* **ACTIVITY**:
If a line in the listing includes the word "basis", copy it out.

⁂

metanephric glomerular epithelium development
Homo sapiens, Harmonizome dataset GO Biological Process Annotations 2015

The process whose specific outcome is the progression of the metanephric glomerular epithelium over time, from its formation to the mature structure. The metanephric glomerular epithelium is an epithelial tissue that covers the outer surfaces of the glomerulus in the metanephros. The metanephric glomerular epithelium consists of both parietal and visceral epithelium. Metanephric glomerular parietal epithelial cells are specialized epithelial cells that form tight junctions as a barrier to protein transport. A metanephric glomerular visceral epithelial cell is a specialized epithelial cell that contains feet that interdigitate with the feet of other glomerular epithelial cells in the metanephros. (Gene Ontology, GO_0072244)

Link: http://amigo.geneontology.org/amigo/term/GO:0072244
Set type: biological process

Genes (1):
PDGFB
Disease: autosomal recessive cutis laxa type IB
Species: Danio rerio
Database: Alliance of Genome Resources disease annotations
Description: An autosomal recessive cutis laxa type I characterized by disturbed elastic fiber formation resulting in severe systemic connective tissue abnormalities that has material basis in homozygous or compound heterozygous mutation in the EFEMP2 gene on chromosome 11q13.
Identifier: DOID:0070133
Synonyms: ARCL1B; autosomal recessive cutis laxa type 1B
Parent terms: is a autosomal recessive cutis laxa type I
Evidence codes: IEA electronic annotation

Associated genes (2):
- efemp2a (EGF-like fibulin extracellular matrix protein 2a): implicated via orthology, IEA based on EFEMP2 (Hsa)
- efemp2b (EGF-like fibulin extracellular matrix protein 2b): implicated via orthology, IEA based on EFEMP2 (Hsa)
# congenital muscular dystrophy-dystroglycanopathy type A5

Organism: Xenopus laevis
Source: Alliance of Genome Resources disease annotations
Evidence codes: IEA electronic annotation

A congenital muscular dystrophy-dystroglycanopathy type A that has material basis in homozygous or compound heterozygous mutation in FKRP on 19q13.32.

Associated genes (1):
- fkrp.L (fukutin related protein L homeolog): implicated via orthology, IEA based on FKRP (Hsa)

Identifier: DOID:0111241
Synonyms: congenital muscular dystrophy-dystroglycanopathy with brain and eye anomalies type A5; MDDGA5; muscular dystrophy-dystroglycanopathy (congenital with brain and eye anomalies), type A, 5; Walker-Warburg syndrome or muscle-eye-brain disease, FKRP-related
Parent terms: is a congenital muscular dystrophy-dystroglycanopathy type A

⁂

* **ANSWER TO THE PROBLEM**:
Description: An autosomal recessive cutis laxa type I characterized by disturbed elastic fiber formation resulting in severe systemic connective tissue abnormalities that has material basis in homozygous or compound heterozygous mutation in the EFEMP2 gene on chromosome 11q13.
A congenital muscular dystrophy-dystroglycanopathy type A that has material basis in homozygous or compound heterozygous mutation in FKRP on 19q13.32.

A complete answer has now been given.